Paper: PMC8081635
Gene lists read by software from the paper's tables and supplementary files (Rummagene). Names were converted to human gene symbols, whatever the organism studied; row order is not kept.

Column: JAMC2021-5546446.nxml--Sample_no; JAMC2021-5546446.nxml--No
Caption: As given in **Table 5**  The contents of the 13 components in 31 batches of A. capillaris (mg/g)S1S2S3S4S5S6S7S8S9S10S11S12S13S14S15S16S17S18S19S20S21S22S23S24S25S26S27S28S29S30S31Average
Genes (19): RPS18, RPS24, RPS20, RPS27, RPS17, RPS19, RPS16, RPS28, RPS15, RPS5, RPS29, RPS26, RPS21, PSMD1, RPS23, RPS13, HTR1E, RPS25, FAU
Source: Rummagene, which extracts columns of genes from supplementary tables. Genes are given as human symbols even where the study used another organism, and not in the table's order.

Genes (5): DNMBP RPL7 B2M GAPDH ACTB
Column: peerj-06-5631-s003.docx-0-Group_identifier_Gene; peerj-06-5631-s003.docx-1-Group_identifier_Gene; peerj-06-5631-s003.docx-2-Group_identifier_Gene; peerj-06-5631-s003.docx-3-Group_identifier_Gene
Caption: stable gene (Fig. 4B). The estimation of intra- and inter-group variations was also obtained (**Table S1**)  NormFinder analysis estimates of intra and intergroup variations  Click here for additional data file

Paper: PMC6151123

---

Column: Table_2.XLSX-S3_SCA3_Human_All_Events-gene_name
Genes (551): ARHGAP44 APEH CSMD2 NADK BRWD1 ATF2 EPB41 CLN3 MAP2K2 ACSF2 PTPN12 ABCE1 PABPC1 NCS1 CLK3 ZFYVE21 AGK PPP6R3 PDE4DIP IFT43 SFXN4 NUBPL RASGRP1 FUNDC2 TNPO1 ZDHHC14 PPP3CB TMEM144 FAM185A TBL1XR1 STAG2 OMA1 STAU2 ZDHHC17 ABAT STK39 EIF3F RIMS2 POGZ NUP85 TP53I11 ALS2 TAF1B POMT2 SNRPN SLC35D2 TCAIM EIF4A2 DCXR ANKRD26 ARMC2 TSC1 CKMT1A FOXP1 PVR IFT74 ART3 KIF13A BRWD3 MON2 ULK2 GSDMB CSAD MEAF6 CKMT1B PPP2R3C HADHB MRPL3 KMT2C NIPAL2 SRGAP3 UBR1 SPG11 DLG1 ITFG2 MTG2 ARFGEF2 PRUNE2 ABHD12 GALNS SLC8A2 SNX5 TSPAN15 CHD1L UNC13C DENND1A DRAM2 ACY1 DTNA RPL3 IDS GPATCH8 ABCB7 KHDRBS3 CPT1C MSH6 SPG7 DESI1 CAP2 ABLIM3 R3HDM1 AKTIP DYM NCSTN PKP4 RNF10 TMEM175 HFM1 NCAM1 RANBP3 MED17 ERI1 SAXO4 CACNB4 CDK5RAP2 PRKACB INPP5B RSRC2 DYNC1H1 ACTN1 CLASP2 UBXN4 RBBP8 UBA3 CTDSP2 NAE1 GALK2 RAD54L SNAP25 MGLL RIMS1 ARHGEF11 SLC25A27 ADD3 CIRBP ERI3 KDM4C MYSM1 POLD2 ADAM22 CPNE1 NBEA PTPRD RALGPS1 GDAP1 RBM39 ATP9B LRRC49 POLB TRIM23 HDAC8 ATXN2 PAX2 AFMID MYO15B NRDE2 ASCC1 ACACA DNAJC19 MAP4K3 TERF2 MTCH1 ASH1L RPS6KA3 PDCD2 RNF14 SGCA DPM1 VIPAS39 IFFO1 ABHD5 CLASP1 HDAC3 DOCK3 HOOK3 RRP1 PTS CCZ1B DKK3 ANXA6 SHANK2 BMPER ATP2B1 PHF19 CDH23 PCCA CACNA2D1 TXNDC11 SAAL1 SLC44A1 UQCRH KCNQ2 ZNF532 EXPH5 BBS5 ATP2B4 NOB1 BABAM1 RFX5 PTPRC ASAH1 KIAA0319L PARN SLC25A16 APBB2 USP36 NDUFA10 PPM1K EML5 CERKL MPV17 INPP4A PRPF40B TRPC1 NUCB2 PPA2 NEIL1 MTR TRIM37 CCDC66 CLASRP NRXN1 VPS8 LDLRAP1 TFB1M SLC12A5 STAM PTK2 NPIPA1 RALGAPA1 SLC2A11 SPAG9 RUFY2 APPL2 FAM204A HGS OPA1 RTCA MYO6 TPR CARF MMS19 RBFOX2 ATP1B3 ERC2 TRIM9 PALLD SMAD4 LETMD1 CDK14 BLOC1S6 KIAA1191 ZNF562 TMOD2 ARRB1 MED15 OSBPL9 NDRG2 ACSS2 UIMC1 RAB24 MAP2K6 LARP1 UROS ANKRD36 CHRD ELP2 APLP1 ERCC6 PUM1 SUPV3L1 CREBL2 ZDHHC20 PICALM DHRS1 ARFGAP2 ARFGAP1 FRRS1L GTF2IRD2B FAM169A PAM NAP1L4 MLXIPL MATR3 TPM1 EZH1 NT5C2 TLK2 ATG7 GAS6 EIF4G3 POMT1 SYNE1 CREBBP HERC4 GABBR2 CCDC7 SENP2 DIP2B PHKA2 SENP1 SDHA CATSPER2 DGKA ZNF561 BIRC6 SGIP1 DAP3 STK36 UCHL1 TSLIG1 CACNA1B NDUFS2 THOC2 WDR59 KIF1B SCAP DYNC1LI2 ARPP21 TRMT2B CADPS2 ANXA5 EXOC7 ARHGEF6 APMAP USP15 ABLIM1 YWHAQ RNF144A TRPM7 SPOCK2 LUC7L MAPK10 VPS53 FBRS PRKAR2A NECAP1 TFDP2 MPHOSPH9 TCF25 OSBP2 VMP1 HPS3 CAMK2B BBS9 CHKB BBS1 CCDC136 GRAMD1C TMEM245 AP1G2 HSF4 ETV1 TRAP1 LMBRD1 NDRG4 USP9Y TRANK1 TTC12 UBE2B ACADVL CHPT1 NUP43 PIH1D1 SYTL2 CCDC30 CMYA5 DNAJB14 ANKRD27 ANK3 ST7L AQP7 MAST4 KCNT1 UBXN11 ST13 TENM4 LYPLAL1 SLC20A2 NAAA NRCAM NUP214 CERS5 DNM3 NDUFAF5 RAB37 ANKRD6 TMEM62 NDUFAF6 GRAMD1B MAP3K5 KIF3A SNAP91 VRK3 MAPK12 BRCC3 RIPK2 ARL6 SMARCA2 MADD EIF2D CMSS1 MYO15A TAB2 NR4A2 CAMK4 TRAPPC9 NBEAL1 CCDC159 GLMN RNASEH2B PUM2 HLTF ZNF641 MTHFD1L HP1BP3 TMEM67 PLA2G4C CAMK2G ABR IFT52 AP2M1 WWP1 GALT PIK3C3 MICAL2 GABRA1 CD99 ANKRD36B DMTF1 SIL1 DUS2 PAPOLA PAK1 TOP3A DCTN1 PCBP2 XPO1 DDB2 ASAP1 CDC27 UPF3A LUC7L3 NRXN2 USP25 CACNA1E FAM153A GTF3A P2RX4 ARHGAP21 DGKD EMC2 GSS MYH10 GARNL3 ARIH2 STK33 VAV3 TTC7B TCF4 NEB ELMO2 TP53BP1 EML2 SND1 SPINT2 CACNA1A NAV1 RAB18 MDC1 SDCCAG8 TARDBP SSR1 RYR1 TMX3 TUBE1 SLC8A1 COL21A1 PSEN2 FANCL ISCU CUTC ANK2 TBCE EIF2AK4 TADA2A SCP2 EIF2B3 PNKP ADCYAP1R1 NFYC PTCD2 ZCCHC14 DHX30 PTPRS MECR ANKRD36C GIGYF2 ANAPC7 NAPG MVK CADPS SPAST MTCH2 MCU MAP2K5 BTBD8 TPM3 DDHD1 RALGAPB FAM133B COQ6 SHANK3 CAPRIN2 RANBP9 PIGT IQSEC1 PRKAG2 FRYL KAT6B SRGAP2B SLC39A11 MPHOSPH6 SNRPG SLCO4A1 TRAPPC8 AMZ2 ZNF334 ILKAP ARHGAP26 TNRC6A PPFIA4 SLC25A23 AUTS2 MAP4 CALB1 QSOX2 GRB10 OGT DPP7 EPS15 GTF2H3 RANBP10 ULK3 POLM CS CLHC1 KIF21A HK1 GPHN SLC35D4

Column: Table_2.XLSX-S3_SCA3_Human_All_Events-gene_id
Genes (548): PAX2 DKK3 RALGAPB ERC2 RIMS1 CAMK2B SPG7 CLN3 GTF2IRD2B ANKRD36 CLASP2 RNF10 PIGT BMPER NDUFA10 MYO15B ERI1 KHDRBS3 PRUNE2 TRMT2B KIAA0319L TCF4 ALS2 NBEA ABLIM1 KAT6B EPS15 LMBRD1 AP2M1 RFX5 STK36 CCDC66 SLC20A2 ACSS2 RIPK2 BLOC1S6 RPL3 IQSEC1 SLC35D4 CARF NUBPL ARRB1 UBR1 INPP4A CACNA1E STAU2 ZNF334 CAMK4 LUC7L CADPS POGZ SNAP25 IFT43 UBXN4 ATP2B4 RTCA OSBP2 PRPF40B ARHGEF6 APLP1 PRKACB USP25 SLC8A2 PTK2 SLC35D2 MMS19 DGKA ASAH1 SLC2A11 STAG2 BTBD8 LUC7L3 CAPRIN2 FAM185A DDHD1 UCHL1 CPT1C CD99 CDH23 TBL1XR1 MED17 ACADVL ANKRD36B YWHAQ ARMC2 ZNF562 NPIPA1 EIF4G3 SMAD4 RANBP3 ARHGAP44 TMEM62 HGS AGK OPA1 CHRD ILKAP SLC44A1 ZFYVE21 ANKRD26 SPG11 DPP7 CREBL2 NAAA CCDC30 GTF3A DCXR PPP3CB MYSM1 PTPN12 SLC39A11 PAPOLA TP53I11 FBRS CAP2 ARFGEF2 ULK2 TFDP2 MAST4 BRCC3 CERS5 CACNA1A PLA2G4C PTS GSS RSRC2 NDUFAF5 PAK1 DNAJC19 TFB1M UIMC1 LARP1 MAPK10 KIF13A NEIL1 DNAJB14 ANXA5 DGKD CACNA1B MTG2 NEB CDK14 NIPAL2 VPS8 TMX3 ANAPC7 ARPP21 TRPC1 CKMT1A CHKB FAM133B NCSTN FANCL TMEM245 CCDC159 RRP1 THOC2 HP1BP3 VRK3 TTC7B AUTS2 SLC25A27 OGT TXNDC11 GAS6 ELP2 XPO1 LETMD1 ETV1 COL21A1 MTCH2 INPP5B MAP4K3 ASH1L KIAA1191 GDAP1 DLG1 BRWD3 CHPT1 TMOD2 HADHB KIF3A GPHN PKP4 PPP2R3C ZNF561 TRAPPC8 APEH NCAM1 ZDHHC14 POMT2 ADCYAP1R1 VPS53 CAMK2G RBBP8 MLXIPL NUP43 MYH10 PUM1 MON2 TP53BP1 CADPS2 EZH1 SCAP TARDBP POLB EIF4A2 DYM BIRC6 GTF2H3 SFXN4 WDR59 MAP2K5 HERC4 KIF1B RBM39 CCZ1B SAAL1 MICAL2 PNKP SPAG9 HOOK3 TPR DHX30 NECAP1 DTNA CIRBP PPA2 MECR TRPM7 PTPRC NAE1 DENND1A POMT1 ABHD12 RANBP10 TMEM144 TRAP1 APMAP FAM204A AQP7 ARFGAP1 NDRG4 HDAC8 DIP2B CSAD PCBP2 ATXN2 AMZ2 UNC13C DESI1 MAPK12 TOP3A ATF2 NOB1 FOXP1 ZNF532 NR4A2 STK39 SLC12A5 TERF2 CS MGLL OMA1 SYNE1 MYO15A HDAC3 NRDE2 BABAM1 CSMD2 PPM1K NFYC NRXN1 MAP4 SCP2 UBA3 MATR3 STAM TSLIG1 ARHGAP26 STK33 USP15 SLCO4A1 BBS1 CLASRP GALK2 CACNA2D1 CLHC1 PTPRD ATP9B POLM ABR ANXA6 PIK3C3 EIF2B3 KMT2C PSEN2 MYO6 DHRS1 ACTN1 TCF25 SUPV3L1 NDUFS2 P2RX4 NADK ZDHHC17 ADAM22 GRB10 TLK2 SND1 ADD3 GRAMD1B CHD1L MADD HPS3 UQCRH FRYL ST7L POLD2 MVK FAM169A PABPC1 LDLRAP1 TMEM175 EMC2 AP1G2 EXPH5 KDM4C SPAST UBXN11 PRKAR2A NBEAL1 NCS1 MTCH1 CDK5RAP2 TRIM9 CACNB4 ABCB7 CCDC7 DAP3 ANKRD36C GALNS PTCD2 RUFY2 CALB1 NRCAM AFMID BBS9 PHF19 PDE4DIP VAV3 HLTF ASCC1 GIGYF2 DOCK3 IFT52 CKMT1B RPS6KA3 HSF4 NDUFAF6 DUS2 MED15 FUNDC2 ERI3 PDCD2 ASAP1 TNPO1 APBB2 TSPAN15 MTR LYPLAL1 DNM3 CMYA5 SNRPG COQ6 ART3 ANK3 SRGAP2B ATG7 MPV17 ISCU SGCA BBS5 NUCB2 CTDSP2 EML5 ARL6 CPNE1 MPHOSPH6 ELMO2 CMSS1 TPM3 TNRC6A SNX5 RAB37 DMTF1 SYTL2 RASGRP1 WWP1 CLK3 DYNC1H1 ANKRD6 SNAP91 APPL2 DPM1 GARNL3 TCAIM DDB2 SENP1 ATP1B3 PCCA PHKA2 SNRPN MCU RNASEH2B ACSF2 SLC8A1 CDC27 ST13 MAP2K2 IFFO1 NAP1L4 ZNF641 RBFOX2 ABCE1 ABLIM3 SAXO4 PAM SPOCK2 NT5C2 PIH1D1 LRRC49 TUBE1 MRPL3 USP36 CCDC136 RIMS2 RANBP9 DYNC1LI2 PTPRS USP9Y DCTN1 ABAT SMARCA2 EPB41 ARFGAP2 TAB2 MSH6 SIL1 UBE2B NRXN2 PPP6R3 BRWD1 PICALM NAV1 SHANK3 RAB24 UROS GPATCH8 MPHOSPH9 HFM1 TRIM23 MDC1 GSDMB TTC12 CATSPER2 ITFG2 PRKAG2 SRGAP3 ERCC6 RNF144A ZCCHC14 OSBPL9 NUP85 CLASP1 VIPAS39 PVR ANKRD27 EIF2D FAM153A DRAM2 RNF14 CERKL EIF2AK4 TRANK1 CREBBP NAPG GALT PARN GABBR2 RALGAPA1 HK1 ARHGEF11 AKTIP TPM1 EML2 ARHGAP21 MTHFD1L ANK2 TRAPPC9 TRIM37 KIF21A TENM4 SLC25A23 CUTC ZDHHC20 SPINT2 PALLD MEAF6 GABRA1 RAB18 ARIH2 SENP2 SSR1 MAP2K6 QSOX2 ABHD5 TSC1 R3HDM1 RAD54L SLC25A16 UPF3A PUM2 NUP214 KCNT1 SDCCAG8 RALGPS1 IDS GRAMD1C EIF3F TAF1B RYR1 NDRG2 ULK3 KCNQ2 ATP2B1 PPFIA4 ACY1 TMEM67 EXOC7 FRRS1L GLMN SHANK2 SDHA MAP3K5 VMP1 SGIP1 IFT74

YOUR ASSIGNMENT: Every line above from the line with "Paper: PMC8081635" to the line with "Paper: PMC6151123", inclusive, must be returned exactly; no other line belongs in the reply.

WRITTEN RESPONSE:
Paper: PMC8081635
Gene lists read by software from the paper's tables and supplementary files (Rummagene). Names were converted to human gene symbols, whatever the organism studied; row order is not kept.

Column: JAMC2021-5546446.nxml--Sample_no; JAMC2021-5546446.nxml--No
Caption: As given in **Table 5**  The contents of the 13 components in 31 batches of A. capillaris (mg/g)S1S2S3S4S5S6S7S8S9S10S11S12S13S14S15S16S17S18S19S20S21S22S23S24S25S26S27S28S29S30S31Average
Genes (19): RPS18, RPS24, RPS20, RPS27, RPS17, RPS19, RPS16, RPS28, RPS15, RPS5, RPS29, RPS26, RPS21, PSMD1, RPS23, RPS13, HTR1E, RPS25, FAU
Source: Rummagene, which extracts columns of genes from supplementary tables. Genes are given as human symbols even where the study used another organism, and not in the table's order.

Genes (5): DNMBP RPL7 B2M GAPDH ACTB
Column: peerj-06-5631-s003.docx-0-Group_identifier_Gene; peerj-06-5631-s003.docx-1-Group_identifier_Gene; peerj-06-5631-s003.docx-2-Group_identifier_Gene; peerj-06-5631-s003.docx-3-Group_identifier_Gene
Caption: stable gene (Fig. 4B). The estimation of intra- and inter-group variations was also obtained (**Table S1**)  NormFinder analysis estimates of intra and intergroup variations  Click here for additional data file

Paper: PMC6151123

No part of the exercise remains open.